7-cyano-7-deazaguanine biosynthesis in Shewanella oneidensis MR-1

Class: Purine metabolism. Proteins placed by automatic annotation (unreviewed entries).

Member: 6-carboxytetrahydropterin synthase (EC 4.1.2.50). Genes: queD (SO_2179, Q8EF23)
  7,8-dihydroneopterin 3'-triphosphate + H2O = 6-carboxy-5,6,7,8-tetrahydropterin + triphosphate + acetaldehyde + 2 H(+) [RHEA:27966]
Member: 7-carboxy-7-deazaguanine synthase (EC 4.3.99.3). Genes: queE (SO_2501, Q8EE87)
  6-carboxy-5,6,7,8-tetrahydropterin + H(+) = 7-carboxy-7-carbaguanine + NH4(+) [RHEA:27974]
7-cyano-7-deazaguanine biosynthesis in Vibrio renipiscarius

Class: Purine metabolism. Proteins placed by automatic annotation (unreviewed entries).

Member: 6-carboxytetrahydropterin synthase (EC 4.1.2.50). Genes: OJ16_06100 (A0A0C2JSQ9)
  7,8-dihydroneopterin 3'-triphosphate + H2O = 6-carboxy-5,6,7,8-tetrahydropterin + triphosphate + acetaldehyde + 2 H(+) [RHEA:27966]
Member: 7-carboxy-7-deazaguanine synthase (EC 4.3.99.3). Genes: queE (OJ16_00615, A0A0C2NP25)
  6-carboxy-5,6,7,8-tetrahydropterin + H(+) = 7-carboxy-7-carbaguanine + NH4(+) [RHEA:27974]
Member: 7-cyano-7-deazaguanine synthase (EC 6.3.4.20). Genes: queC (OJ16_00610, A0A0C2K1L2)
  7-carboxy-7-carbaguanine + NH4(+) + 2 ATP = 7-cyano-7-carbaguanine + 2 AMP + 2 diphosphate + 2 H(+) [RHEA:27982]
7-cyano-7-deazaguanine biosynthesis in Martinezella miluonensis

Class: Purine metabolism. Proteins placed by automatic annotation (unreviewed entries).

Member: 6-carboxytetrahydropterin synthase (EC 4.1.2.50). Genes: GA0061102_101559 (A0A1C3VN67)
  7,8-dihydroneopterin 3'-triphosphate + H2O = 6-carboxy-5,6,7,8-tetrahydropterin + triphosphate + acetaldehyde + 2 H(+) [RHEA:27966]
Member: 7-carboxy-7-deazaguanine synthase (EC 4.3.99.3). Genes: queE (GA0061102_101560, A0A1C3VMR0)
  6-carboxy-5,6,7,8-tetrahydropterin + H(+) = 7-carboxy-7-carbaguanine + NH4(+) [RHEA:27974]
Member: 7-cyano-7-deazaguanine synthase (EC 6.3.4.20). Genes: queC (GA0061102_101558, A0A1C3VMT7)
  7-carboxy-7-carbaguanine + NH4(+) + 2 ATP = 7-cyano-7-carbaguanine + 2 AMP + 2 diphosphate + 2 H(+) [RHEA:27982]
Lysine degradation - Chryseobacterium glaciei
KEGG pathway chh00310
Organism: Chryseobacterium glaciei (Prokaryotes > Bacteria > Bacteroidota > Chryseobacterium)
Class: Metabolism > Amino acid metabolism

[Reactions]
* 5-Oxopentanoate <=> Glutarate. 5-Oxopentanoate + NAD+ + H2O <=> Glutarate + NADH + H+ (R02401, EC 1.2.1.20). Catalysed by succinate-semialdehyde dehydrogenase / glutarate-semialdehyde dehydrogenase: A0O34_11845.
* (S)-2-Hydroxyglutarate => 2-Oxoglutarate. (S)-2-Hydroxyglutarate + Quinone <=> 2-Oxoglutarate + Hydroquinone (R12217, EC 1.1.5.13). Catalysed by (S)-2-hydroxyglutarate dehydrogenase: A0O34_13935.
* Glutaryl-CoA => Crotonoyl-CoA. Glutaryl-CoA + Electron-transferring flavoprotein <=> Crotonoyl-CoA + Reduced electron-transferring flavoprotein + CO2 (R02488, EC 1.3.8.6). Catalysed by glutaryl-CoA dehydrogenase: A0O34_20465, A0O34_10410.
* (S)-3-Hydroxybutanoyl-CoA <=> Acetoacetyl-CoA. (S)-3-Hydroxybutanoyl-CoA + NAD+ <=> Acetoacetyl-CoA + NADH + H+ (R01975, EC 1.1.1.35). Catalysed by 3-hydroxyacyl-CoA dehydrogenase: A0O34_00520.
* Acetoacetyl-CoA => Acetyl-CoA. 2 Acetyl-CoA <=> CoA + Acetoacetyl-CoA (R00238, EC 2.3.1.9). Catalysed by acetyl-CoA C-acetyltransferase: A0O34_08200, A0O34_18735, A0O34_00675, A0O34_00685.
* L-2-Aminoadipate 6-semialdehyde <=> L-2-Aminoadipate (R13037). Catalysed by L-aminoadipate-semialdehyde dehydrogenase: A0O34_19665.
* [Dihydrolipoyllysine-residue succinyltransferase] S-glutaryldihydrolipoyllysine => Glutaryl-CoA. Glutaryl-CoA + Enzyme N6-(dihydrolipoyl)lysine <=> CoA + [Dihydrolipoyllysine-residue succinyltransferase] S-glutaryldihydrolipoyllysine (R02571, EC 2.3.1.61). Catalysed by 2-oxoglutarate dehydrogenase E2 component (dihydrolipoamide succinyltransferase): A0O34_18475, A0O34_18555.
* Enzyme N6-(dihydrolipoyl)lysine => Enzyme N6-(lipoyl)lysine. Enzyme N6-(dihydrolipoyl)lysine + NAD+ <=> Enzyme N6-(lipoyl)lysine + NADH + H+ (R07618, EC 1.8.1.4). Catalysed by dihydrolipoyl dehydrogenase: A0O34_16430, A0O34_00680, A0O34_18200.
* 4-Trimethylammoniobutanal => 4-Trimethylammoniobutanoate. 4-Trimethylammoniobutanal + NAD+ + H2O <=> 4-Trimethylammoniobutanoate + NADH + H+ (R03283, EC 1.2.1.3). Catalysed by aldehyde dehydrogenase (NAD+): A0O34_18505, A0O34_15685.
:::
The expected answer is an exact copy of the lines above, beginning at the line with "glutarate-semialdehyde dehydrogenase: A0O34_11845." and ending at the line with "dehydrogenase: A0O34_20465, A0O34_10410.", with both ends in.

_SOLUTION FOR THIS PROBLEM_
* 5-Oxopentanoate <=> Glutarate. 5-Oxopentanoate + NAD+ + H2O <=> Glutarate + NADH + H+ (R02401, EC 1.2.1.20). Catalysed by succinate-semialdehyde dehydrogenase / glutarate-semialdehyde dehydrogenase: A0O34_11845.
* (S)-2-Hydroxyglutarate => 2-Oxoglutarate. (S)-2-Hydroxyglutarate + Quinone <=> 2-Oxoglutarate + Hydroquinone (R12217, EC 1.1.5.13). Catalysed by (S)-2-hydroxyglutarate dehydrogenase: A0O34_13935.
* Glutaryl-CoA => Crotonoyl-CoA. Glutaryl-CoA + Electron-transferring flavoprotein <=> Crotonoyl-CoA + Reduced electron-transferring flavoprotein + CO2 (R02488, EC 1.3.8.6). Catalysed by glutaryl-CoA dehydrogenase: A0O34_20465, A0O34_10410.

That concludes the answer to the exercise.